■ **INSTRUCTIONS FOR THE TASK**
Of all the entries below, only the lines from the one with "- KEGG Orthology" up to and including the one with "[References]" are to be duplicated exactly.

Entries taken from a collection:

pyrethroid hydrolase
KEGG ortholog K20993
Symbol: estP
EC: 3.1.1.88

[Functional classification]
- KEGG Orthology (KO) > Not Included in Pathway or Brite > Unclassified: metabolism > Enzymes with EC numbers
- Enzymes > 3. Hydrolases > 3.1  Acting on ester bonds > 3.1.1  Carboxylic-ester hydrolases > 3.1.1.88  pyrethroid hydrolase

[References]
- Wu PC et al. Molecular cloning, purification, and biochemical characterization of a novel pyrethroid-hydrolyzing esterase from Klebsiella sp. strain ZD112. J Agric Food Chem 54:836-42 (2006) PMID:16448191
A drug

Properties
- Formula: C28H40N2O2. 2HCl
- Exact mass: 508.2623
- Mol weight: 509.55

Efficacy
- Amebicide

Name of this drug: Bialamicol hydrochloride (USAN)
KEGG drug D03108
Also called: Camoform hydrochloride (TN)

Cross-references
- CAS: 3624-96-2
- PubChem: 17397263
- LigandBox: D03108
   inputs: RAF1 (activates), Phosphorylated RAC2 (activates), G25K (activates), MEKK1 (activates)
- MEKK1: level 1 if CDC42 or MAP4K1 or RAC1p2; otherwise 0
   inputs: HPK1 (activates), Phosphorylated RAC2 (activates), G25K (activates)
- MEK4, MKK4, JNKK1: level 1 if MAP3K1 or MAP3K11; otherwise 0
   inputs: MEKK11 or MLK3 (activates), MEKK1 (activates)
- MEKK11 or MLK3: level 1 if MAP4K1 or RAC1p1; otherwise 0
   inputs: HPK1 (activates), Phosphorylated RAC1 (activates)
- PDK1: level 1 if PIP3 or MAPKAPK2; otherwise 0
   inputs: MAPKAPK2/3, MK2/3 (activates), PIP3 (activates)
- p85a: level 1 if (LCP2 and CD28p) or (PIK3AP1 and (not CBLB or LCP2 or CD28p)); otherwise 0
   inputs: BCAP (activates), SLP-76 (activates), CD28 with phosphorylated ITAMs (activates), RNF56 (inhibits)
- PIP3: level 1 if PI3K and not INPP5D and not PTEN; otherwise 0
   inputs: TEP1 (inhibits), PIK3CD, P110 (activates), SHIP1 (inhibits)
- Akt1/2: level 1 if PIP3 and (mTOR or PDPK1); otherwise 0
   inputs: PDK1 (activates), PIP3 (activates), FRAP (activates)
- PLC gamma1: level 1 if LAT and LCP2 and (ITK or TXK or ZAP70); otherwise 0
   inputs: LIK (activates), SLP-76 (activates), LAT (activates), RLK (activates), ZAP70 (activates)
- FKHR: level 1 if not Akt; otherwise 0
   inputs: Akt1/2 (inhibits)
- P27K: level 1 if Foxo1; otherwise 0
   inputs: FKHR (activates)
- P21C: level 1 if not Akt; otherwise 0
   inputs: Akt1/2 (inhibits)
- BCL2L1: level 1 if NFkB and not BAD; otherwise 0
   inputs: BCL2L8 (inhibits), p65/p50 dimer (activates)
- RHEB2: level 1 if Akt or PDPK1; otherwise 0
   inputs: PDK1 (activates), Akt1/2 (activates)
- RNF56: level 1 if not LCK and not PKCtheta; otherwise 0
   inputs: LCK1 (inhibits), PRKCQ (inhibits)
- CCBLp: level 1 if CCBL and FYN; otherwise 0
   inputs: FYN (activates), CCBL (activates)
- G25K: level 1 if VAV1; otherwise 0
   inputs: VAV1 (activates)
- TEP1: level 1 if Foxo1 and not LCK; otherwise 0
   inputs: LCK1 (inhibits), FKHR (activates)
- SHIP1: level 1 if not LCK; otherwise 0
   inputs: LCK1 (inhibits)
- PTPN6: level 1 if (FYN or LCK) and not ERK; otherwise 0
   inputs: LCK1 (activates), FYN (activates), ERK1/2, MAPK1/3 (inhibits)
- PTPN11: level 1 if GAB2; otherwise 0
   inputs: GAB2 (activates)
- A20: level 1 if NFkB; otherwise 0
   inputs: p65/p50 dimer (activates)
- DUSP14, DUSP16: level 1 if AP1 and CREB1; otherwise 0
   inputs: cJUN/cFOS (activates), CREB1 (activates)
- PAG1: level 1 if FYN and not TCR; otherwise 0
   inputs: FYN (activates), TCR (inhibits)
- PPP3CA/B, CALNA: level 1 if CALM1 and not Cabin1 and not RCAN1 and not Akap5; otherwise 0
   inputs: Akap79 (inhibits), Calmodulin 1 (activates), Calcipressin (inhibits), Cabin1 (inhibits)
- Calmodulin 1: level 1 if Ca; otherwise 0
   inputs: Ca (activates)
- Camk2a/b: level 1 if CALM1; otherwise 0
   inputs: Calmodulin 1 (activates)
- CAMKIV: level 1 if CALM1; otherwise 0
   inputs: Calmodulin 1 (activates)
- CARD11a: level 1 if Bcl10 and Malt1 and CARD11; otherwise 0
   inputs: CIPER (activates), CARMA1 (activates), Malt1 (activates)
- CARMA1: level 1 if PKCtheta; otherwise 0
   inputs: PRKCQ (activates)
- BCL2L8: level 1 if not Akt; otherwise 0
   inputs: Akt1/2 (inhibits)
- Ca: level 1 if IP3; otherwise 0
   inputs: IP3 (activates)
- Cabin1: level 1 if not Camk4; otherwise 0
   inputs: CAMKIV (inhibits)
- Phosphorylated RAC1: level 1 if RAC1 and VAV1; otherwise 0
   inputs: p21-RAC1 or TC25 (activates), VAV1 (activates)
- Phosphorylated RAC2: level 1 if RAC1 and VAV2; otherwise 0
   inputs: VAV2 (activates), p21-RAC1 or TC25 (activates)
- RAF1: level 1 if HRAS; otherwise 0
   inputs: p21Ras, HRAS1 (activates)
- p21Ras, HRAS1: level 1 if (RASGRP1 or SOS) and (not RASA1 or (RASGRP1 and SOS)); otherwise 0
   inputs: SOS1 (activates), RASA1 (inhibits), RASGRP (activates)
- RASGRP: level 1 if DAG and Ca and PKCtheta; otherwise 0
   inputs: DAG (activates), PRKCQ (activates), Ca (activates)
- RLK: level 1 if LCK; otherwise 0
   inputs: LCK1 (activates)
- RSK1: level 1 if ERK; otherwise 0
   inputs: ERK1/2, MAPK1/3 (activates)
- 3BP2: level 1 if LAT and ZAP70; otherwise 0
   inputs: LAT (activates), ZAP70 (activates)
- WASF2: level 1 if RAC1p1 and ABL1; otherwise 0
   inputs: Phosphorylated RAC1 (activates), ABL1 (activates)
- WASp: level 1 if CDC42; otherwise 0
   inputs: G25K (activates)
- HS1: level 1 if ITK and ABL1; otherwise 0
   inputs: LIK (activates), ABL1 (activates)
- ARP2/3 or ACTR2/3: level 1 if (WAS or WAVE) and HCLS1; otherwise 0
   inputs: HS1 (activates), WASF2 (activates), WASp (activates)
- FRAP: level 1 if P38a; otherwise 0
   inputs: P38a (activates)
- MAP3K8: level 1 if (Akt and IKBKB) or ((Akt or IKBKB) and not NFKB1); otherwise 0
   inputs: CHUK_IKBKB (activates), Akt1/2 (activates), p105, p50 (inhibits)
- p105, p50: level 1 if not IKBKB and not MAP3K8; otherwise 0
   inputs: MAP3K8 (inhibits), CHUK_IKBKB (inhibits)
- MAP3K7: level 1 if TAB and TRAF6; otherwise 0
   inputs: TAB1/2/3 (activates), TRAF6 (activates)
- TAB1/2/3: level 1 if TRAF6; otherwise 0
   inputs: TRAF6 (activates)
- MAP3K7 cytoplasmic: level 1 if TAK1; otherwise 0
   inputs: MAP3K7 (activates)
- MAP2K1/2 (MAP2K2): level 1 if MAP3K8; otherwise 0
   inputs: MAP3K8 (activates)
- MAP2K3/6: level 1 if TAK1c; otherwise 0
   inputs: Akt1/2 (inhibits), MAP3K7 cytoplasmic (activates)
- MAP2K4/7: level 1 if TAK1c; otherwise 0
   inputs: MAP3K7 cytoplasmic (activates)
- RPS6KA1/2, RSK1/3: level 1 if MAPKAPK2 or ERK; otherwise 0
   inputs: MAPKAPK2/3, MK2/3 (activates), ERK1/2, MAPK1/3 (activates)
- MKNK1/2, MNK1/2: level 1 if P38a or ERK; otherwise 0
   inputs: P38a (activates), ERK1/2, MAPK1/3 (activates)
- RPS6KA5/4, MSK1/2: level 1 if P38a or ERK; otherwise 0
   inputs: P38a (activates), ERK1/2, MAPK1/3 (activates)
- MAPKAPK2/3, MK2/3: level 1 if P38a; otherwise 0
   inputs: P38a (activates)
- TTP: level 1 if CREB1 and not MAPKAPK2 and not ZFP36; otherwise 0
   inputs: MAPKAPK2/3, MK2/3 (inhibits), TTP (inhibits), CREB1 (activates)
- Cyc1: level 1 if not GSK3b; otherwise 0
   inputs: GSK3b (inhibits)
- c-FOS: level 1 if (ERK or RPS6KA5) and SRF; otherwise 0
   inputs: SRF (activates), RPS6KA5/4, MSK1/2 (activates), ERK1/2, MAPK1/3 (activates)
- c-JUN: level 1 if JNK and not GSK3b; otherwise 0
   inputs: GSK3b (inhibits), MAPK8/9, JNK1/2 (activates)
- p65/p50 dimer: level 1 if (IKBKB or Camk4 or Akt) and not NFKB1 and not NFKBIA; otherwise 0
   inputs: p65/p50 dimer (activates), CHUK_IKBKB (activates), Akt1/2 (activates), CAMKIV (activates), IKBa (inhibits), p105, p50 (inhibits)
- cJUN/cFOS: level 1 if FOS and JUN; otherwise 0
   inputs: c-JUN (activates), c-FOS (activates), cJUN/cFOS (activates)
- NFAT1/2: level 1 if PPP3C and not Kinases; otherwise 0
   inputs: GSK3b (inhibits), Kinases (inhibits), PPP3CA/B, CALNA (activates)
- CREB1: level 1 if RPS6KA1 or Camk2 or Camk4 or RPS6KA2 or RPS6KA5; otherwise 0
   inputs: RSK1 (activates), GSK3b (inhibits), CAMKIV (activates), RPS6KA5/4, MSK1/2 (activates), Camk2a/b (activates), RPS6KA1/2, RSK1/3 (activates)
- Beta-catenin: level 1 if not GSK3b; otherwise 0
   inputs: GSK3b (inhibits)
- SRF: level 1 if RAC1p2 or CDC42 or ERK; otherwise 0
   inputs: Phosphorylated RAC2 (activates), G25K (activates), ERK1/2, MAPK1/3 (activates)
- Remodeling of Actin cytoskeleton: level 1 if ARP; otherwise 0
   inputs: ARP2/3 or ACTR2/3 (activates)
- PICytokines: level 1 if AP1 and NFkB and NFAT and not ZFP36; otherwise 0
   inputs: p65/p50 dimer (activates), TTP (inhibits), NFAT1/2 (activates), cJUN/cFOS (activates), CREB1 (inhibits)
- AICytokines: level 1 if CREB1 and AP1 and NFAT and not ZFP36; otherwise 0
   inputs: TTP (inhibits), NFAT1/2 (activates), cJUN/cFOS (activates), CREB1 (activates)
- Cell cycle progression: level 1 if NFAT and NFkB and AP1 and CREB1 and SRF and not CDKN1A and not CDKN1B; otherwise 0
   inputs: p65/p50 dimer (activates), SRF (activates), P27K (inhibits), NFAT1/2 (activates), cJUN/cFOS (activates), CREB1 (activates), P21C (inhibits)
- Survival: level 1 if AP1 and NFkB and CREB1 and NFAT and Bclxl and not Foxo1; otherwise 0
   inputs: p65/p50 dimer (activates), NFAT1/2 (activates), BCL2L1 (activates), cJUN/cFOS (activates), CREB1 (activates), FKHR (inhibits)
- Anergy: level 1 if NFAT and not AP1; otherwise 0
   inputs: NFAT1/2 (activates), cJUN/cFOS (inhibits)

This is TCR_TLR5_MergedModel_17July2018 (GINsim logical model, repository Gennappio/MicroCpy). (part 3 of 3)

■ **RESPONSE AREA**
- KEGG Orthology (KO) > Not Included in Pathway or Brite > Unclassified: metabolism > Enzymes with EC numbers
- Enzymes > 3. Hydrolases > 3.1  Acting on ester bonds > 3.1.1  Carboxylic-ester hydrolases > 3.1.1.88  pyrethroid hydrolase

[References]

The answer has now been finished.